Machine Learning algorithms are being used more often than we can imagine and there is a good reason for that. Let's see what kind of different Machine Learning algorithms exist and how they can help us in solving everyday life problems.
Many different Machine Learning algorithms are widely used in many areas of our life and they help us to solve some everyday problems. Algorithms can help us not only to recognize images, videos, and texts, but are also used to fortify cybersecurity, improve medical solutions, customer service, and marketing.
Basically, there are few different types of Machine Learning algorithms. There is a major distinction between supervised learning and unsupervised learning techniques. Let’s see what are the main differences between them and how specifically they can help us.
To put it simply, we train an algorithm and at the end pick the model that best predicts some well-defined output based on the input data.
Supervised techniques adapt the model to reproduce outputs known from a training set (e.g. recognize car types on photos). In the beginning, the system receives input data as well as output data. Its task is to create appropriate rules that map the input to the output. The training process should continue until the level of performance is high enough. After training, the system should be able to assign an output objects which it has not seen during the training phase. In most cases, this process is really fast and accurate.
There are two types of Supervised Learning techniques: Regression and Classification. Classification separates the data, Regression fits the data.
Regression is a technique that aims to reproduce the output value. We can use it, for example, to predict the price of some product, like a price of a house in a specific city or the value of a stock. There is a huge number of things we can predict if we wish.
Classification is a technique that aims to reproduce class assignments. It can predict the response value and the data is separated into “classes”. Examples? Recognition of a type of car in a photo, is this mail spam or a message from a friend, or what the weather will be today.
In this Machine Learning technique, we do not have any outcome variables to predict.
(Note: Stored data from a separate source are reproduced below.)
Pathway: Biosynthesis of secondary metabolites - Rhodococcus pyridinivorans SB3094 (part 2 of 3)
KEGG pathway rpy01110
Organism: Rhodococcus pyridinivorans SB3094 (Prokaryotes > Bacteria > Actinomycetota > Rhodococcus)

Ornithine-ammonia cycle (module M00978, partly present):
Step 3: Carbamoyl phosphate <=> L-Citrulline. Carbamoyl phosphate + L-Ornithine <=> Orthophosphate + L-Citrulline (R01398, EC 2.1.3.3). Catalysed by ornithine carbamoyltransferase: Y013_04725.
Step 4: L-Citrulline <=> N-(L-Arginino)succinate. ATP + L-Citrulline + L-Aspartate <=> AMP + Diphosphate + N-(L-Arginino)succinate (R01954, EC 6.3.4.5). Catalysed by argininosuccinate synthase: Y013_04715.
Step 5: N-(L-Arginino)succinate <=> L-Arginine. N-(L-Arginino)succinate <=> Fumarate + L-Arginine (R01086, EC 4.3.2.1). Catalysed by argininosuccinate lyase: Y013_04710.
Step 6: L-Arginine <=> CO2 + Ammonia. Reaction R13308. No gene of this genome is placed on this step.

Pantothenate biosynthesis, valine/L-aspartate => pantothenate (module M00119, partly present):
Step 1: L-Valine <=> 3-Methyl-2-oxobutanoic acid. Reaction R01214 (Y013_06030), as in step 5 of module M00019.
Step 2: 3-Methyl-2-oxobutanoic acid <=> 2-Dehydropantoate. 5,10-Methylenetetrahydrofolate + 3-Methyl-2-oxobutanoic acid + H2O <=> Tetrahydrofolate + 2-Dehydropantoate (R01226, EC 2.1.2.11). Catalysed by 3-methyl-2-oxobutanoate hydroxymethyltransferase: Y013_06105.
Step 3: 2-Dehydropantoate <=> (R)-Pantoate. Reaction R02472. No gene of this genome is placed on this step.
Step 4: New starting compound: L-Aspartate <=> beta-Alanine. L-Aspartate <=> beta-Alanine + CO2 (R00489, EC 4.1.1.11, 4.1.1.15). Catalysed by aspartate 1-decarboxylase: Y013_18730; glutamate decarboxylase: Y013_06815.
Step 5: (R)-Pantoate + beta-Alanine <=> Pantothenate. ATP + (R)-Pantoate + beta-Alanine <=> AMP + Diphosphate + Pantothenate (R02473, EC 6.3.2.1). Catalysed by pantoate--beta-alanine ligase: Y013_18725.

Phenylalanine biosynthesis, chorismate => phenylpyruvate => phenylalanine (module M00024, partly present):
Step 1: Chorismate <=> Prephenate (R01715, EC 5.4.99.5). Catalysed by chorismate mutase: Y013_21125, Y013_24220.
Step 2: Prephenate <=> Phenylpyruvate. Prephenate <=> Phenylpyruvate + H2O + CO2 (R01373, EC 4.2.1.51). Catalysed by prephenate dehydratase: Y013_17265.
Step 3: Phenylpyruvate <=> L-Phenylalanine. L-Phenylalanine + 2-Oxoglutarate <=> Phenylpyruvate + L-Glutamate (R00694, EC 2.6.1.9). Catalysed by histidinol-phosphate aminotransferase: Y013_05420, Y013_17755.

Ergothioneine biosynthesis, bacteria, histidine => ergothioneine (module M01062, partly present):
Step 1: L-Glutamate + L-Cysteine => gamma-L-Glutamyl-L-cysteine. ATP + L-Glutamate + L-Cysteine <=> ADP + Orthophosphate + gamma-L-Glutamyl-L-cysteine (R00894, EC 6.3.2.2). Catalysed by glutamate---cysteine ligase: Y013_21550.
Step 2: New starting compound: L-Histidine => Hercynine. L-Histidine + 3 S-Adenosyl-L-methionine + H+ <=> Hercynine + 3 S-Adenosyl-L-homocysteine (R01169, EC 2.1.1.44). Catalysed by L-histidine Nalpha-methyltransferase: Y013_21565.
Step 3: gamma-L-Glutamyl-L-cysteine + Hercynine => gamma-L-Glutamyl-S-(hercyn-2-yl)-L-cysteine S-oxide. Hercynine + gamma-L-Glutamyl-L-cysteine + Oxygen <=> gamma-L-Glutamyl-S-(hercyn-2-yl)-L-cysteine S-oxide + H2O (R11013, EC 1.14.99.50). Catalysed by gamma-glutamyl hercynylcysteine S-oxide synthase: Y013_21555.
Step 4: gamma-L-Glutamyl-S-(hercyn-2-yl)-L-cysteine S-oxide => S-(Hercyn-2-yl)-L-cysteine S-oxide. gamma-L-Glutamyl-S-(hercyn-2-yl)-L-cysteine S-oxide + H2O <=> S-(Hercyn-2-yl)-L-cysteine S-oxide + L-Glutamate (R11021, EC 3.5.1.118). Catalysed by gamma-glutamyl hercynylcysteine S-oxide hydrolase: Y013_21560.
Step 5: S-(Hercyn-2-yl)-L-cysteine S-oxide => Ergothioneine. Reaction R11023. No gene of this genome is placed on this step.

Zeaxanthin biosynthesis, lycopene => beta-carotene => zeaxanthin (module M01045, partly present):
Step 1: Lycopene <=> gamma-Carotene (R05341, EC 5.5.1.19). Catalysed by lycopene beta-cyclase: Y013_02705.
Step 2: gamma-Carotene <=> beta-Carotene (R03824, EC 5.5.1.19). Catalysed by lycopene beta-cyclase: Y013_02705.
Step 3: beta-Carotene <=> beta-Cryptoxanthin. Reaction R07558. No gene of this genome is placed on this step.
Step 4: beta-Cryptoxanthin <=> Zeaxanthin. Reaction R07559. No gene of this genome is placed on this step.

Further reactions:
* OPC8-CoA <=> trans-2-Enoyl-OPC8-CoA. OPC8-CoA + FAD <=> trans-2-Enoyl-OPC8-CoA + FADH2 (R07888, EC 1.3.3.6). Catalysed by acyl-CoA oxidase: Y013_09325.
* 3-Oxo-OPC8-CoA <=> OPC6-CoA. OPC6-CoA + Acetyl-CoA <=> CoA + 3-Oxo-OPC8-CoA (R07891, EC 2.3.1.16). Catalysed by acetyl-CoA acyltransferase: Y013_00620, Y013_19150, Y013_19375, Y013_15550, Y013_17300.
* OPC6-CoA <=> trans-2-Enoyl-OPC6-CoA. OPC6-CoA + FAD <=> trans-2-Enoyl-OPC6-CoA + FADH2 (R07892, EC 1.3.3.6). Catalysed by acyl-CoA oxidase: Y013_09325.
* 3-Oxo-OPC6-CoA <=> OPC4-CoA. OPC4-CoA + Acetyl-CoA <=> CoA + 3-Oxo-OPC6-CoA (R07895, EC 2.3.1.16). Catalysed by acetyl-CoA acyltransferase: Y013_00620, Y013_19150, Y013_19375, Y013_15550, Y013_17300.
* OPC4-CoA <=> trans-2-Enoyl-OPC4-CoA. OPC4-CoA + FAD <=> trans-2-Enoyl-OPC4-CoA + FADH2 (R07896, EC 1.3.3.6). Catalysed by acyl-CoA oxidase: Y013_09325.
* 3-Oxo-OPC4-CoA <=> (+)-7-Isojasmonic acid CoA. (+)-7-Isojasmonic acid CoA + Acetyl-CoA <=> CoA + 3-Oxo-OPC4-CoA (R07899, EC 2.3.1.16). Catalysed by acetyl-CoA acyltransferase: Y013_00620, Y013_19150, Y013_19375, Y013_15550, Y013_17300.
* Acetyl-CoA <=> Acetoacetyl-CoA. 2 Acetyl-CoA <=> CoA + Acetoacetyl-CoA (R00238, EC 2.3.1.16, 2.3.1.9). Catalysed by acetyl-CoA C-acetyltransferase: Y013_00075, Y013_00620, Y013_11485, Y013_13405, Y013_18180, Y013_19150, Y013_19210, Y013_19375, Y013_19405, Y013_21490, Y013_24230; acetyl-CoA acyltransferase: Y013_00620, Y013_19150, Y013_19375, Y013_15550, Y013_17300.
* 2-Phosphoglycolate <=> Glycolate. 2-Phosphoglycolate + H2O <=> Glycolate + Orthophosphate (R01334, EC 3.1.3.18). Catalysed by phosphoglycolate phosphatase: Y013_06175.
* Glycolate + Oxygen <=> Glyoxylate + Hydrogen peroxide (R00475, EC 1.1.3.15). Catalysed by glycolate dehydrogenase FAD-linked subunit: Y013_07860, Y013_23865.
* Hydrogen peroxide <=> Oxygen. 2 Hydrogen peroxide <=> Oxygen + 2 H2O (R00009, EC 1.11.1.6). Catalysed by catalase: Y013_16760, Y013_16810, Y013_18380.
* Glycine <=> L-Serine. 5,10-Methylenetetrahydrofolate + Glycine + H2O <=> Tetrahydrofolate + L-Serine (R00945, EC 2.1.2.1). Catalysed by glycine hydroxymethyltransferase: Y013_21870.
* Glycine <=> Ammonia. Glycine + Tetrahydrofolate + NAD+ <=> 5,10-Methylenetetrahydrofolate + Ammonia + CO2 + NADH + H+ (R01221, EC 1.4.1.27). Catalysed by glycine cleavage system P protein (glycine dehydrogenase): Y013_04495; dihydrolipoyl dehydrogenase: Y013_09850, Y013_12640, Y013_13970; glycine cleavage system T protein (aminomethyltransferase): Y013_06035; glycine cleavage system H protein: Y013_04520.
* 2-Methoxy-6-all-trans-polyprenyl-1,4-benzoquinol <=> 5-Methoxy-2-methyl-3-(all-trans-polyprenyl)benzene-1,4-diol. S-Adenosyl-L-methionine + 2-Methoxy-6-all-trans-polyprenyl-1,4-benzoquinol <=> S-Adenosyl-L-homocysteine + 5-Methoxy-2-methyl-3-(all-trans-polyprenyl)benzene-1,4-diol (R09737, EC 2.1.1.201). Catalysed by demethylmenaquinone methyltransferase / 2-methoxy-6-polyprenyl-1,4-benzoquinol methylase: Y013_09160.
* D-Fructose 6-phosphate <=> D-Mannose 6-phosphate. D-Mannose 6-phosphate <=> D-Fructose 6-phosphate (R00772, EC 5.3.1.8). Catalysed by mannose-6-phosphate isomerase: Y013_07625.
* D-Mannose 6-phosphate <=> D-Mannose 1-phosphate (R01818, EC 5.4.2.8). Catalysed by phosphomannomutase: manB (Y013_07635), Y013_07955.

The computer is trained with unlabeled data. Unsupervised techniques aim to uncover hidden structures, like find groups of photos with similar cars, but it's a bit difficult to implement and is not used as widely as supervised learning.
Unsupervised techniques may be used as a preliminary step before applying supervised ones. The internal structure of the data may provide information on how to better reproduce outputs.
In unsupervised techniques, we have clustering and dimensionality reduction.
Clustering is used to find similarities and differences. It groups similar things together. Here we don’t provide any labels, but the system can understand data itself and cluster it well. Unlike classification, the final output labels are not known beforehand.
This kind of algorithm can help us solve many obstacles, like create clusters of similar tweets based on their content, find groups of photos with similar cars, or identify different types of news.
Dimensionality reduction is used to find a better (less complex) representation of the data. After applying such a process, the data set should have a reduced amount of redundant information while the important parts may be emphasized. In practice, this could be realized as a removing a column from a database from further analysis.
In the previous two types of Machine Learning techniques, there are no labels or labels are present for all the observations. Sometimes, we need something between these two. In such situations we can use Semi-Supervised Learning, which refers to a learning process in which lots of output values (the ones we want to predict) are missing. It requires applying both supervised and unsupervised methods in order to obtain useful results. This is often the case within medical applications, in which medical doctors are unable to manually classify/mark all types of illness due to the overwhelming amounts of data.
Sometimes, the required value of the output is not known explicitly, but the system provides feedback on the provided output. Learning based on such feedback is called Reinforcement Learning. This is used, for example, for training the gaming AI in the game NERO. Another example can be found in schools. Students learn about a specific topic (reinforcement learning), then they sit an exam, and the teacher gives them grades without specifying which answers were correct and which were not.
Machine Learning can identify patterns that we are unable to see or find in huge amounts of data. There are different Machine Learning algorithms which are well suited for many different types of situations, such as Supervised and Unsupervised Learning, as well as Semi-Supervised and Reinforcement learning, which are somewhere between the former two. All together, they can help all of us solve many problems and make new discoveries.